From: jorn@chinet.chi.il.us (Jorn Barger)
Date: Sun, 28 Mar 1993 15:18:07 -0600 (CST)
Subject: MAgic 101: soft vs hard media
To: Love-Hounds@uunet.UU.NET
Content-Length: 2514
Content-Type: text


Chris and I are always arguing (or worse, avoiding topics we know we'll 
argue about).  Basically, our arguments always boil down to this:  I'm a 
"devout pagan" (to steal Karen Finley's term), and Chris is a devout (;^) 
materialist.

I think our society, today, is one big *trauma*, and a good part of the 
reason is that we've all been intimidated into disbelieving our hearts, 
on the grounds that any notion of 'sprituality' is outmoded sentimental 
superstition.

So lemme throw down a materialist absurdity, here:

I'm listening to a Mary Coughlan cassette that was very dear to me during 
a painful time last year, that I haven't hardly listened to since, and I 
can *sense* that suffering soul, my old self, imprinted on that tape, in 
a way I'm sure I never will on a CD.  *Spatially*, I feel it as retained 
on that plastic film, in the soft magnetic oxides, so that all my senses 
can focus there-- it has an *individuality* that includes an image-of-me-
who-listened-affectionately.


Now you might try to argue that I just got to know the clicks and 
dropouts, so they have a familiar, friendly, personal face for me.  But 
then why wouldn't I get the same familiar pleasure in, say, the clicks 
and dropouts of Del's engineering? (just KIDDING!  sorry, Del... ;^)

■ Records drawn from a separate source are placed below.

- 2.2584e-05 prot_P36165 [cytoplasm] + pmet_r_3264 [lipid particle] → H+ [lipid particle] + palmitate [lipid particle] + diglyceride (1-16:0, 2-16:1) [lipid particle]. TAG lipase (1-16:0, 2-16:1, 3-16:0), lipid particle (No2), encoded by TGL4 [YKR089C].
- pmet_r_3264 [lipid particle] + 2.2584e-05 prot_P40308 [cytoplasm] → H+ [lipid particle] + palmitate [lipid particle] + diglyceride (1-16:0, 2-16:1) [lipid particle]. TAG lipase (1-16:0, 2-16:1, 3-16:0), lipid particle (No3), encoded by TGL3 [YMR313C].
- 2.2584e-05 prot_Q12043 [cytoplasm] + pmet_r_3264 [lipid particle] → H+ [lipid particle] + palmitate [lipid particle] + diglyceride (1-16:0, 2-16:1) [lipid particle]. TAG lipase (1-16:0, 2-16:1, 3-16:0), lipid particle (No4), encoded by TGL5 [YOR081C].
- pmet_r_3264 [lipid particle] + 2.2584e-05 prot_P25641 [cytoplasm] → H+ [lipid particle] + palmitate [lipid particle] + diglyceride (1-16:0, 2-16:1) [lipid particle]. TAG lipase (1-16:0, 2-16:1, 3-16:0), lipid particle (No5), encoded by ATG15 [YCR068W].
- palmitoyl-CoA [lipid particle] + diglyceride (1-16:0, 2-18:1) [lipid particle] + 0.00030193 prot_Q08650 [cytoplasm] → CoA [lipid particle] + triglyceride (1-16:0, 2-18:1, 3-16:0) [lipid particle]. diacylglycerol acyltransferase (1-16:0, 2-18:1, 3-16:0), lipid particle (No1), encoded by DGA1 [YOR245C].
- triglyceride (1-16:0, 2-18:1, 3-16:0) + H2O → pmet_r_3280 in the lipid particle. TAG lipase (1-16:0, 2-18:1, 3-16:0), lipid particle (arm), encoded by LDH1 [YBR204C] or TGL4 [YKR089C] or TGL3 [YMR313C] or TGL5 [YOR081C].
- 2.2584e-05 prot_P38139 [cytoplasm] + pmet_r_3280 [lipid particle] → H+ [lipid particle] + palmitate [lipid particle] + diglyceride (1-16:0, 2-18:1) [lipid particle]. TAG lipase (1-16:0, 2-18:1, 3-16:0), lipid particle (No1), encoded by LDH1 [YBR204C].
- palmitoleoyl-CoA(4-) [lipid particle] + diglyceride (1-16:0, 2-18:1) [lipid particle] + 0.00030193 prot_Q08650 [cytoplasm] → CoA [lipid particle] + triglyceride (1-16:0, 2-18:1, 3-16:1) [lipid particle]. diacylglycerol acyltransferase (1-16:0, 2-18:1, 3-16:1), lipid particle (No1), encoded by DGA1 [YOR245C].
- triglyceride (1-16:0, 2-18:1, 3-16:1) + H2O → pmet_r_3281 in the lipid particle. TAG lipase (1-16:0, 2-18:1, 3-16:1), lipid particle (arm), encoded by LDH1 [YBR204C] or TGL4 [YKR089C] or TGL3 [YMR313C] or TGL5 [YOR081C].
- 2.2584e-05 prot_P38139 [cytoplasm] + pmet_r_3281 [lipid particle] → H+ [lipid particle] + palmitoleate [lipid particle] + diglyceride (1-16:0, 2-18:1) [lipid particle]. TAG lipase (1-16:0, 2-18:1, 3-16:1), lipid particle (No1), encoded by LDH1 [YBR204C].
- stearoyl-CoA [lipid particle] + diglyceride (1-16:0, 2-18:1) [lipid particle] + 0.00030193 prot_Q08650 [cytoplasm] → CoA [lipid particle] + triglyceride (1-16:0, 2-18:1, 3-18:0) [lipid particle]. diacylglycerol acyltransferase (1-16:0, 2-18:1, 3-18:0), lipid particle (No1), encoded by DGA1 [YOR245C].
- triglyceride (1-16:0, 2-18:1, 3-18:0) + H2O → pmet_r_3282 in the lipid particle. TAG lipase (1-16:0, 2-18:1, 3-18:0), lipid particle (arm), encoded by LDH1 [YBR204C] or TGL4 [YKR089C] or TGL3 [YMR313C] or TGL5 [YOR081C].
- 2.2584e-05 prot_P38139 [cytoplasm] + pmet_r_3282 [lipid particle] → H+ [lipid particle] + stearate [lipid particle] + diglyceride (1-16:0, 2-18:1) [lipid particle]. TAG lipase (1-16:0, 2-18:1, 3-18:0), lipid particle (No1), encoded by LDH1 [YBR204C].
- oleoyl-CoA [lipid particle] + diglyceride (1-16:0, 2-18:1) [lipid particle] + 0.00030193 prot_Q08650 [cytoplasm] → CoA [lipid particle] + triglyceride (1-16:0, 2-18:1, 3-18:1) [lipid particle]. diacylglycerol acyltransferase (1-16:0, 2-18:1, 3-18:1), lipid particle (No1), encoded by DGA1 [YOR245C].
- triglyceride (1-16:0, 2-18:1, 3-18:1) + H2O → pmet_r_3283 in the lipid particle. TAG lipase (1-16:0, 2-18:1, 3-18:1), lipid particle (arm), encoded by LDH1 [YBR204C] or TGL4 [YKR089C] or TGL3 [YMR313C] or TGL5 [YOR081C].
- 2.2584e-05 prot_P38139 [cytoplasm] + pmet_r_3283 [lipid particle] → H+ [lipid particle] + oleate [lipid particle] + diglyceride (1-16:0, 2-18:1) [lipid particle]. TAG lipase (1-16:0, 2-18:1, 3-18:1), lipid particle (No1), encoded by LDH1 [YBR204C].
- diglyceride (1-16:0, 2-18:1) [lipid particle] + H2O [lipid particle] + 2.2584e-05 prot_P40308 [cytoplasm] → H+ [lipid particle] + oleate [lipid particle] + 1-monoglyceride (16:0) [lipid particle]. DAG lipase (1-16:0, 2-18:1), lipid particle (No1), encoded by TGL3 [YMR313C].
- 2.2584e-05 prot_P36165 [cytoplasm] + pmet_r_3283 [lipid particle] → H+ [lipid particle] + oleate [lipid particle] + diglyceride (1-16:0, 2-18:1) [lipid particle]. TAG lipase (1-16:0, 2-18:1, 3-18:1), lipid particle (No2), encoded by TGL4 [YKR089C].
- 2.2584e-05 prot_P40308 [cytoplasm] + pmet_r_3283 [lipid particle] → H+ [lipid particle] + oleate [lipid particle] + diglyceride (1-16:0, 2-18:1) [lipid particle]. TAG lipase (1-16:0, 2-18:1, 3-18:1), lipid particle (No3), encoded by TGL3 [YMR313C].
- 2.2584e-05 prot_Q12043 [cytoplasm] + pmet_r_3283 [lipid particle] → H+ [lipid particle] + oleate [lipid particle] + diglyceride (1-16:0, 2-18:1) [lipid particle]. TAG lipase (1-16:0, 2-18:1, 3-18:1), lipid particle (No4), encoded by TGL5 [YOR081C].
- 2.2584e-05 prot_P36165 [cytoplasm] + pmet_r_3282 [lipid particle] → H+ [lipid particle] + stearate [lipid particle] + diglyceride (1-16:0, 2-18:1) [lipid particle]. TAG lipase (1-16:0, 2-18:1, 3-18:0), lipid particle (No2), encoded by TGL4 [YKR089C].
- 2.2584e-05 prot_P40308 [cytoplasm] + pmet_r_3282 [lipid particle] → H+ [lipid particle] + stearate [lipid particle] + diglyceride (1-16:0, 2-18:1) [lipid particle]. TAG lipase (1-16:0, 2-18:1, 3-18:0), lipid particle (No3), encoded by TGL3 [YMR313C].
- 2.2584e-05 prot_Q12043 [cytoplasm] + pmet_r_3282 [lipid particle] → H+ [lipid particle] + stearate [lipid particle] + diglyceride (1-16:0, 2-18:1) [lipid particle]. TAG lipase (1-16:0, 2-18:1, 3-18:0), lipid particle (No4), encoded by TGL5 [YOR081C].
- 2.2584e-05 prot_P36165 [cytoplasm] + pmet_r_3281 [lipid particle] → H+ [lipid particle] + palmitoleate [lipid particle] + diglyceride (1-16:0, 2-18:1) [lipid particle]. TAG lipase (1-16:0, 2-18:1, 3-16:1), lipid particle (No2), encoded by TGL4 [YKR089C].
- 2.2584e-05 prot_P40308 [cytoplasm] + pmet_r_3281 [lipid particle] → H+ [lipid particle] + palmitoleate [lipid particle] + diglyceride (1-16:0, 2-18:1) [lipid particle]. TAG lipase (1-16:0, 2-18:1, 3-16:1), lipid particle (No3), encoded by TGL3 [YMR313C].
- 2.2584e-05 prot_Q12043 [cytoplasm] + pmet_r_3281 [lipid particle] → H+ [lipid particle] + palmitoleate [lipid particle] + diglyceride (1-16:0, 2-18:1) [lipid particle]. TAG lipase (1-16:0, 2-18:1, 3-16:1), lipid particle (No4), encoded by TGL5 [YOR081C].
- 2.2584e-05 prot_P36165 [cytoplasm] + pmet_r_3280 [lipid particle] → H+ [lipid particle] + palmitate [lipid particle] + diglyceride (1-16:0, 2-18:1) [lipid particle]. TAG lipase (1-16:0, 2-18:1, 3-16:0), lipid particle (No2), encoded by TGL4 [YKR089C].
- 2.2584e-05 prot_P40308 [cytoplasm] + pmet_r_3280 [lipid particle] → H+ [lipid particle] + palmitate [lipid particle] + diglyceride (1-16:0, 2-18:1) [lipid particle]. TAG lipase (1-16:0, 2-18:1, 3-16:0), lipid particle (No3), encoded by TGL3 [YMR313C].
- 2.2584e-05 prot_Q12043 [cytoplasm] + pmet_r_3280 [lipid particle] → H+ [lipid particle] + palmitate [lipid particle] + diglyceride (1-16:0, 2-18:1) [lipid particle]. TAG lipase (1-16:0, 2-18:1, 3-16:0), lipid particle (No4), encoded by TGL5 [YOR081C].
- palmitoyl-CoA [lipid particle] + diglyceride (1-16:1, 2-16:1) [lipid particle] + 0.00030193 prot_Q08650 [cytoplasm] → CoA [lipid particle] + triglyceride (1-16:1, 2-16:1, 3-16:0) [lipid particle]. diacylglycerol acyltransferase (1-16:1, 2-16:1, 3-16:0), lipid particle (No1), encoded by DGA1 [YOR245C].
- triglyceride (1-16:1, 2-16:1, 3-16:0) + H2O → pmet_r_3268 in the lipid particle. TAG lipase (1-16:1, 2-16:1, 3-16:0), lipid particle (arm), encoded by LDH1 [YBR204C] or TGL4 [YKR089C] or TGL3 [YMR313C] or TGL5 [YOR081C].
- 2.2584e-05 prot_P38139 [cytoplasm] + pmet_r_3268 [lipid particle] → H+ [lipid particle] + palmitate [lipid particle] + diglyceride (1-16:1, 2-16:1) [lipid particle]. TAG lipase (1-16:1, 2-16:1, 3-16:0), lipid particle (No1), encoded by LDH1 [YBR204C].
- palmitoleoyl-CoA(4-) [lipid particle] + diglyceride (1-16:1, 2-16:1) [lipid particle] + 0.00030193 prot_Q08650 [cytoplasm] → CoA [lipid particle] + triglyceride (1-16:1, 2-16:1, 3-16:1) [lipid particle]. diacylglycerol acyltransferase (1-16:1, 2-16:1, 3-16:1), lipid particle (No1), encoded by DGA1 [YOR245C].
- triglyceride (1-16:1, 2-16:1, 3-16:1) + H2O → pmet_r_3269 in the lipid particle. TAG lipase (1-16:1, 2-16:1, 3-16:1), lipid particle (arm), encoded by LDH1 [YBR204C] or TGL4 [YKR089C] or TGL3 [YMR313C] or TGL5 [YOR081C].
- 2.2584e-05 prot_P38139 [cytoplasm] + pmet_r_3269 [lipid particle] → H+ [lipid particle] + palmitoleate [lipid particle] + diglyceride (1-16:1, 2-16:1) [lipid particle]. TAG lipase (1-16:1, 2-16:1, 3-16:1), lipid particle (No1), encoded by LDH1 [YBR204C].
- stearoyl-CoA [lipid particle] + diglyceride (1-16:1, 2-16:1) [lipid particle] + 0.00030193 prot_Q08650 [cytoplasm] → CoA [lipid particle] + triglyceride (1-16:1, 2-16:1, 3-18:0) [lipid particle]. diacylglycerol acyltransferase (1-16:1, 2-16:1, 3-18:0), lipid particle (No1), encoded by DGA1 [YOR245C].
- triglyceride (1-16:1, 2-16:1, 3-18:0) + H2O → pmet_r_3270 in the lipid particle. TAG lipase (1-16:1, 2-16:1, 3-18:0), lipid particle (arm), encoded by LDH1 [YBR204C] or TGL4 [YKR089C] or TGL3 [YMR313C] or TGL5 [YOR081C].
- 2.2584e-05 prot_P38139 [cytoplasm] + pmet_r_3270 [lipid particle] → H+ [lipid particle] + stearate [lipid particle] + diglyceride (1-16:1, 2-16:1) [lipid particle]. TAG lipase (1-16:1, 2-16:1, 3-18:0), lipid particle (No1), encoded by LDH1 [YBR204C].
- oleoyl-CoA [lipid particle] + diglyceride (1-16:1, 2-16:1) [lipid particle] + 0.00030193 prot_Q08650 [cytoplasm] → CoA [lipid particle] + triglyceride (1-16:1, 2-16:1, 3-18:1) [lipid particle]. diacylglycerol acyltransferase (1-16:1, 2-16:1, 3-18:1), lipid particle (No1), encoded by DGA1 [YOR245C].
- triglyceride (1-16:1, 2-16:1, 3-18:1) + H2O → pmet_r_3271 in the lipid particle. TAG lipase (1-16:1, 2-16:1, 3-18:1), lipid particle (arm), encoded by LDH1 [YBR204C] or TGL4 [YKR089C] or TGL3 [YMR313C] or TGL5 [YOR081C].
- 2.2584e-05 prot_P38139 [cytoplasm] + pmet_r_3271 [lipid particle] → H+ [lipid particle] + oleate [lipid particle] + diglyceride (1-16:1, 2-16:1) [lipid particle]. TAG lipase (1-16:1, 2-16:1, 3-18:1), lipid particle (No1), encoded by LDH1 [YBR204C].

I think what's wrong with CDs as a recording medium is that, being 
digital, they're unable to *absorb any imprint* from you and your 
feelings as you listen to the songs recorded on them, the 'emotional 
scent' of the life you felt yourself living at that time.  So when you 
listen *now* to old analog media-- vinyl or tape-- you feel something of 
that time, something particular to *that piece* of vinyl or plastic that 
*you* vibed with then, much more sensually than you'll ever feel again in 
these CD-times, listening back a decade or two from now.

And some day *quantum mechanics* may be able to put a formula to this, 
because it could be a simple case of the observer effect: the physicist's 
perceptions contribute a flavor to the particle-waves in the physicist's 
measurements, that continues to echo loudly thru the signal-channel of a 
wax groove, re-etched with each playing, but dims to inaudibility when 
faced with the abyss of laserlight reflecting off fused plastic zeroes 
and ones.  The whole idea of their permanence is to make that abyss 
practically infinite.

(A simple solution: buy CDs but copy them onto analog tape, which makes
a convenient opportunity to design a compilation-mix of your faves...)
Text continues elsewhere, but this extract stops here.